Since you like my astrophotography, here's one from last week.
This is the Sword of Orion, rising in the post-midnight sky. We see this with the naked eye as three fuzzy "stars" hanging from the belt of the great hunter Orion. In this image the "Running Man" nebula is on the left, the Great Nebula birthing its blue supergiant stars in the center, and the lovely multiple system called Nair al-Saif on the right.
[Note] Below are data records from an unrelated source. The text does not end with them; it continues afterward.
MapMan bin: Carbohydrate metabolism > starch metabolism > degradation > hydrolysis and phosphorolysis > amylase activities > alpha amylase
Species: Medicago truncatula
Database: MapMan bin assignment (PLAZA 5.0)
Identifier: 3.2.3.3.1.1
Parent terms: is a Carbohydrate metabolism > starch metabolism > degradation > hydrolysis and phosphorolysis > amylase activities

Genes assigned to this bin (5):
- Medtr7g013300
- Medtr8g468990
- Medtr1g019480
- Medtr1g019440
- Medtr1g026170
Cyanoamino acid metabolism in unclassified Clostridiales 2 (metagenomic species pangenome msp_1253)
Subsystem of Gut microbiome atlas model msp_1253, a genome-scale metabolic model of unclassified Clostridiales 2 (metagenomic species pangenome msp_1253). It holds 3 reactions.
The model file names no subsystems; reactions are grouped by the subsystem or pathway that their identifiers have in BiGG, VMH, KEGG or MetaCyc.

1. Formamide amidohydrolase, EC 3.5.1.49
   H2O + Formamide → NH3 + Formate  (cytosol)

2. amygdalin beta-glucosidase, EC 3.2.1.117
   H2O + (R)-Amygdalin → D-Glucose + (R)-Prunasin  (cytosol)

3. (R)-Prunasin beta-D-glucohydrolase, EC 3.2.1.118
   H2O + (R)-Prunasin → D-Glucose + Mandelonitrile  (cytosol)
A KEGG organism pathway
Organism: Candidatus Enterococcus palustris 7F3_DIV0205
Only part of this genome's gene assignments is listed here.

Reactions:
* D-Alanine => D-Alanyl-D-alanine. ATP + 2 D-Alanine <=> ADP + Orthophosphate + D-Alanyl-D-alanine (R01150, EC 6.3.2.4). Catalysed by D-alanine-D-alanine ligase: A5821_001786.

The pathway described above: D-Amino acid metabolism - Candidatus Enterococcus palustris 7F3_DIV0205
KEGG pathway epal00470
Class: Metabolism > Metabolism of other amino acids
Fatty acid biosynthesis - Leptolyngbya boryana
KEGG pathway lbo00061
Organism: Leptolyngbya boryana (Prokaryotes > Bacteria > Cyanobacteriota > Leptolyngbya)
Class: Metabolism > Lipid metabolism

Fatty acid biosynthesis, elongation (module M00083, complete in this genome):
Step 1: Acetyl-[acyl-carrier protein] + Malonyl-[acyl-carrier protein] => Acetoacetyl-[acp]. Acetyl-[acyl-carrier protein] + Malonyl-[acyl-carrier protein] <=> Acetoacetyl-[acp] + CO2 + Acyl-carrier protein (R04355, EC 2.3.1.179). Catalysed by 3-oxoacyl-[acyl-carrier-protein] synthase II: LBWT_23910, LBWT_44950.
Step 2: Acetoacetyl-[acp] <=> (3R)-3-Hydroxybutanoyl-[acyl-carrier protein]. (3R)-3-Hydroxybutanoyl-[acyl-carrier protein] + NADP+ <=> Acetoacetyl-[acp] + NADPH + H+ (R04533, EC 1.1.1.100). Catalysed by 3-oxoacyl-[acyl-carrier protein] reductase: LBWT_310.
Step 3: (3R)-3-Hydroxybutanoyl-[acyl-carrier protein] <=> But-2-enoyl-[acyl-carrier protein]. (3R)-3-Hydroxybutanoyl-[acyl-carrier protein] <=> But-2-enoyl-[acyl-carrier protein] + H2O (R04428, EC 4.2.1.59). Catalysed by 3-hydroxyacyl-[acyl-carrier-protein] dehydratase: LBWT_11740.
Step 4: But-2-enoyl-[acyl-carrier protein] <=> Butyryl-[acp]. Butyryl-[acp] + NAD+ <=> But-2-enoyl-[acyl-carrier protein] + NADH + H+ (R04429, EC 1.3.1.9). Catalysed by enoyl-[acyl-carrier protein] reductase I: LBWT_8490. Alternatively: Butyryl-[acp] + NADP+ <=> But-2-enoyl-[acyl-carrier protein] + NADPH + H+ (R04430, EC 1.3.1.10). Catalysed by enoyl-[acyl-carrier protein] reductase I: LBWT_8490.
Step 5: Butyryl-[acp] + Malonyl-[acyl-carrier protein] => 3-Oxohexanoyl-[acp]. Butyryl-[acp] + Malonyl-[acyl-carrier protein] <=> 3-Oxohexanoyl-[acp] + CO2 + Acyl-carrier protein (R04952, EC 2.3.1.179). Catalysed by 3-oxoacyl-[acyl-carrier-protein] synthase II: LBWT_23910, LBWT_44950.
Step 6: 3-Oxohexanoyl-[acp] <=> (3R)-3-Hydroxyhexanoyl-[acyl-carrier protein]. (3R)-3-Hydroxyhexanoyl-[acyl-carrier protein] + NADP+ <=> 3-Oxohexanoyl-[acp] + NADPH + H+ (R04953, EC 1.1.1.100). Catalysed by 3-oxoacyl-[acyl-carrier protein] reductase: LBWT_310.
Step 7: (3R)-3-Hydroxyhexanoyl-[acyl-carrier protein] <=> trans-Hex-2-enoyl-[acp]. (3R)-3-Hydroxyhexanoyl-[acyl-carrier protein] <=> trans-Hex-2-enoyl-[acp] + H2O (R04954, EC 4.2.1.59). Catalysed by 3-hydroxyacyl-[acyl-carrier-protein] dehydratase: LBWT_11740.
Step 8: trans-Hex-2-enoyl-[acp] <=> Hexanoyl-[acp]. Hexanoyl-[acp] + NAD+ <=> trans-Hex-2-enoyl-[acp] + NADH + H+ (R04955, EC 1.3.1.9). Catalysed by enoyl-[acyl-carrier protein] reductase I: LBWT_8490. Alternatively: Hexanoyl-[acp] + NADP+ <=> trans-Hex-2-enoyl-[acp] + NADPH + H+ (R04956, EC 1.3.1.10). Catalysed by enoyl-[acyl-carrier protein] reductase I: LBWT_8490.
Step 9: Hexanoyl-[acp] + Malonyl-[acyl-carrier protein] => 3-Oxooctanoyl-[acp]. Hexanoyl-[acp] + Malonyl-[acyl-carrier protein] <=> 3-Oxooctanoyl-[acp] + CO2 + Acyl-carrier protein (R04957, EC 2.3.1.179). Catalysed by 3-oxoacyl-[acyl-carrier-protein] synthase II: LBWT_23910, LBWT_44950.
Step 10: 3-Oxooctanoyl-[acp] <=> (3R)-3-Hydroxyoctanoyl-[acyl-carrier protein]. (3R)-3-Hydroxyoctanoyl-[acyl-carrier protein] + NADP+ <=> 3-Oxooctanoyl-[acp] + NADPH + H+ (R04536, EC 1.1.1.100). Catalysed by 3-oxoacyl-[acyl-carrier protein] reductase: LBWT_310.
Step 11: (3R)-3-Hydroxyoctanoyl-[acyl-carrier protein] <=> trans-Oct-2-enoyl-[acp]. (3R)-3-Hydroxyoctanoyl-[acyl-carrier protein] <=> trans-Oct-2-enoyl-[acp] + H2O (R04537, EC 4.2.1.59). Catalysed by 3-hydroxyacyl-[acyl-carrier-protein] dehydratase: LBWT_11740.
Step 12: trans-Oct-2-enoyl-[acp] <=> Octanoyl-[acp]. Octanoyl-[acp] + NAD+ <=> trans-Oct-2-enoyl-[acp] + NADH + H+ (R04958, EC 1.3.1.9). Catalysed by enoyl-[acyl-carrier protein] reductase I: LBWT_8490. Alternatively: Octanoyl-[acp] + NADP+ <=> trans-Oct-2-enoyl-[acp] + NADPH + H+ (R04959, EC 1.3.1.10). Catalysed by enoyl-[acyl-carrier protein] reductase I: LBWT_8490.
Step 13: Octanoyl-[acp] + Malonyl-[acyl-carrier protein] => 3-Oxodecanoyl-[acp]. Octanoyl-[acp] + Malonyl-[acyl-carrier protein] <=> 3-Oxodecanoyl-[acp] + CO2 + Acyl-carrier protein (R04960, EC 2.3.1.179). Catalysed by 3-oxoacyl-[acyl-carrier-protein] synthase II: LBWT_23910, LBWT_44950.
Step 14: 3-Oxodecanoyl-[acp] <=> (3R)-3-Hydroxydecanoyl-[acyl-carrier protein]. (3R)-3-Hydroxydecanoyl-[acyl-carrier protein] + NADP+ <=> 3-Oxodecanoyl-[acp] + NADPH (R04534, EC 1.1.1.100). Catalysed by 3-oxoacyl-[acyl-carrier protein] reductase: LBWT_310.
Step 15: (3R)-3-Hydroxydecanoyl-[acyl-carrier protein] <=> trans-Dec-2-enoyl-[acp]. (3R)-3-Hydroxydecanoyl-[acyl-carrier protein] <=> trans-Dec-2-enoyl-[acp] + H2O (R04535, EC 4.2.1.59). Catalysed by 3-hydroxyacyl-[acyl-carrier-protein] dehydratase: LBWT_11740.
Step 16: trans-Dec-2-enoyl-[acp] <=> Decanoyl-[acp]. Decanoyl-[acp] + NAD+ <=> trans-Dec-2-enoyl-[acp] + NADH + H+ (R04961, EC 1.3.1.9). Catalysed by enoyl-[acyl-carrier protein] reductase I: LBWT_8490. Alternatively: Decanoyl-[acp] + NADP+ <=> trans-Dec-2-enoyl-[acp] + NADPH + H+ (R04962, EC 1.3.1.10). Catalysed by enoyl-[acyl-carrier protein] reductase I: LBWT_8490.
Step 17: Decanoyl-[acp] + Malonyl-[acyl-carrier protein] => 3-Oxododecanoyl-[acp]. Decanoyl-[acp] + Malonyl-[acyl-carrier protein] <=> 3-Oxododecanoyl-[acp] + CO2 + Acyl-carrier protein (R04963, EC 2.3.1.179). Catalysed by 3-oxoacyl-[acyl-carrier-protein] synthase II: LBWT_23910, LBWT_44950.
Step 18: 3-Oxododecanoyl-[acp] <=> (3R)-3-Hydroxydodecanoyl-[acyl-carrier protein]. (3R)-3-Hydroxydodecanoyl-[acyl-carrier protein] + NADP+ <=> 3-Oxododecanoyl-[acp] + NADPH + H+ (R04964, EC 1.1.1.100). Catalysed by 3-oxoacyl-[acyl-carrier protein] reductase: LBWT_310.
Step 19: (3R)-3-Hydroxydodecanoyl-[acyl-carrier protein] <=> trans-Dodec-2-enoyl-[acp]. (3R)-3-Hydroxydodecanoyl-[acyl-carrier protein] <=> trans-Dodec-2-enoyl-[acp] + H2O (R04965, EC 4.2.1.59). Catalysed by 3-hydroxyacyl-[acyl-carrier-protein] dehydratase: LBWT_11740.
Step 20: trans-Dodec-2-enoyl-[acp] <=> Dodecanoyl-[acyl-carrier protein]. Dodecanoyl-[acyl-carrier protein] + NAD+ <=> trans-Dodec-2-enoyl-[acp] + NADH + H+ (R04724, EC 1.3.1.9). Catalysed by enoyl-[acyl-carrier protein] reductase I: LBWT_8490. Alternatively: Dodecanoyl-[acyl-carrier protein] + NADP+ <=> trans-Dodec-2-enoyl-[acp] + NADPH + H+ (R04725, EC 1.3.1.10). Catalysed by enoyl-[acyl-carrier protein] reductase I: LBWT_8490.
Step 21: Dodecanoyl-[acyl-carrier protein] + Malonyl-[acyl-carrier protein] => 3-Oxotetradecanoyl-[acp]. Dodecanoyl-[acyl-carrier protein] + Malonyl-[acyl-carrier protein] <=> 3-Oxotetradecanoyl-[acp] + CO2 + Acyl-carrier protein (R04726, EC 2.3.1.179). Catalysed by 3-oxoacyl-[acyl-carrier-protein] synthase II: LBWT_23910, LBWT_44950.
Step 22: 3-Oxotetradecanoyl-[acp] <=> (3R)-3-Hydroxytetradecanoyl-[acyl-carrier protein]. (3R)-3-Hydroxytetradecanoyl-[acyl-carrier protein] + NADP+ <=> 3-Oxotetradecanoyl-[acp] + NADPH + H+ (R04566, EC 1.1.1.100). Catalysed by 3-oxoacyl-[acyl-carrier protein] reductase: LBWT_310.
Step 23: (3R)-3-Hydroxytetradecanoyl-[acyl-carrier protein] <=> trans-Tetradec-2-enoyl-[acp]. (3R)-3-Hydroxytetradecanoyl-[acyl-carrier protein] <=> trans-Tetradec-2-enoyl-[acp] + H2O (R04568, EC 4.2.1.59). Catalysed by 3-hydroxyacyl-[acyl-carrier-protein] dehydratase: LBWT_11740.
Step 24: trans-Tetradec-2-enoyl-[acp] <=> Tetradecanoyl-[acp]. Tetradecanoyl-[acp] + NAD+ <=> trans-Tetradec-2-enoyl-[acp] + NADH + H+ (R04966, EC 1.3.1.9). Catalysed by enoyl-[acyl-carrier protein] reductase I: LBWT_8490. Alternatively: Tetradecanoyl-[acp] + NADP+ <=> trans-Tetradec-2-enoyl-[acp] + NADPH + H+ (R04967, EC 1.3.1.10). Catalysed by enoyl-[acyl-carrier protein] reductase I: LBWT_8490.
Step 25: Tetradecanoyl-[acp] + Malonyl-[acyl-carrier protein] => 3-Oxohexadecanoyl-[acp]. Tetradecanoyl-[acp] + Malonyl-[acyl-carrier protein] <=> 3-Oxohexadecanoyl-[acp] + CO2 + Acyl-carrier protein (R04968, EC 2.3.1.179). Catalysed by 3-oxoacyl-[acyl-carrier-protein] synthase II: LBWT_23910, LBWT_44950.
Step 26: 3-Oxohexadecanoyl-[acp] <=> (3R)-3-Hydroxypalmitoyl-[acyl-carrier protein]. (3R)-3-Hydroxypalmitoyl-[acyl-carrier protein] + NADP+ <=> 3-Oxohexadecanoyl-[acp] + NADPH + H+ (R04543, EC 1.1.1.100). Catalysed by 3-oxoacyl-[acyl-carrier protein] reductase: LBWT_310.
Step 27: (3R)-3-Hydroxypalmitoyl-[acyl-carrier protein] <=> trans-Hexadec-2-enoyl-[acp]. (3R)-3-Hydroxypalmitoyl-[acyl-carrier protein] <=> trans-Hexadec-2-enoyl-[acp] + H2O (R04544, EC 4.2.1.59). Catalysed by 3-hydroxyacyl-[acyl-carrier-protein] dehydratase: LBWT_11740.
Step 28: trans-Hexadec-2-enoyl-[acp] <=> Hexadecanoyl-[acp]. Hexadecanoyl-[acp] + NAD+ <=> trans-Hexadec-2-enoyl-[acp] + NADH + H+ (R04969, EC 1.3.1.9). Catalysed by enoyl-[acyl-carrier protein] reductase I: LBWT_8490. Alternatively: Hexadecanoyl-[acp] + NADP+ <=> trans-Hexadec-2-enoyl-[acp] + NADPH + H+ (R04970, EC 1.3.1.10). Catalysed by enoyl-[acyl-carrier protein] reductase I: LBWT_8490.

Fatty acid biosynthesis, initiation (module M00082, complete in this genome):
Step 1: Acetyl-CoA <=> Malonyl-CoA. ATP + Acetyl-CoA + HCO3- <=> ADP + Orthophosphate + Malonyl-CoA (R00742, EC 6.4.1.2). Catalysed by acetyl-CoA carboxylase, biotin carboxylase subunit: LBWT_14970; acetyl-CoA carboxylase carboxyl transferase subunit alpha: LBWT_14360; acetyl-CoA carboxylase carboxyl transferase subunit beta: LBWT_6750; acetyl-CoA carboxylase biotin carboxyl carrier protein: LBWT_37580.
Step 2: Malonyl-CoA => Malonyl-[acyl-carrier protein]. Malonyl-CoA + Acyl-carrier protein <=> CoA + Malonyl-[acyl-carrier protein] (R01626, EC 2.3.1.39). Catalysed by [acyl-carrier-protein] S-malonyltransferase: LBWT_41070.
Step 3: From the substrate of step 1: Acetyl-CoA => Acetyl-[acyl-carrier protein]. Reaction R01624. No gene of this genome is placed on this step.
Step 4: Acetyl-[acyl-carrier protein] + Malonyl-[acyl-carrier protein] => Acetoacetyl-[acp]. Reaction R04355 (LBWT_23910, LBWT_44950), as in step 1 of module M00083.
* Alternative to steps 3-4: Acetyl-CoA + Malonyl-[acyl-carrier protein] => Acetoacetyl-[acp]. Acetyl-CoA + Malonyl-[acyl-carrier protein] <=> Acetoacetyl-[acp] + CoA + CO2 (R10707, EC 2.3.1.180). Catalysed by 3-oxoacyl-[acyl-carrier-protein] synthase III: LBWT_41080.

This was done with the monochrome imager, making individual monochrome frames in R, G, B and L filters, then combining them in software to make the full color image. This represents about 90 minutes of total exposure, around 25 or 30 separate frames combined together, and a couple of hours of processing time the next day. This shot shows off the capabilities of the equipment a bit better than the Dumbbell image. This is a small jpeg for upload; the original .tiff output file is almost 3000 pixels wide and is 36 MB.
Equipment and workflow:
William Optics Megrez90 apo refractor on Celestron CGEM mount>TeleVue field flattener reducer giving around f/4.5>Meade CCD RGB filters>Orion Parsec 8300 monochrome astronomical imager, chip cooled to -15 C >Stark Labs Nebulosity for capture>PixInsightLE for processing>back to Nebulosity for final RGBL assembly>back to PixInsightLE for final tweaking and file format conversion.

Thanks for tolerating the offtopic astrophotos. I am in awe of the Universe, and ... it is all around us. We are stardust, created in explosions of old stars leaving gas and dust remnants like the Dumbbell, a planetary nebula leftover from a supernova or nova event, and gathered back together into stars and planets in systems like the Great Nebula in Orion, the birthplace of new stars.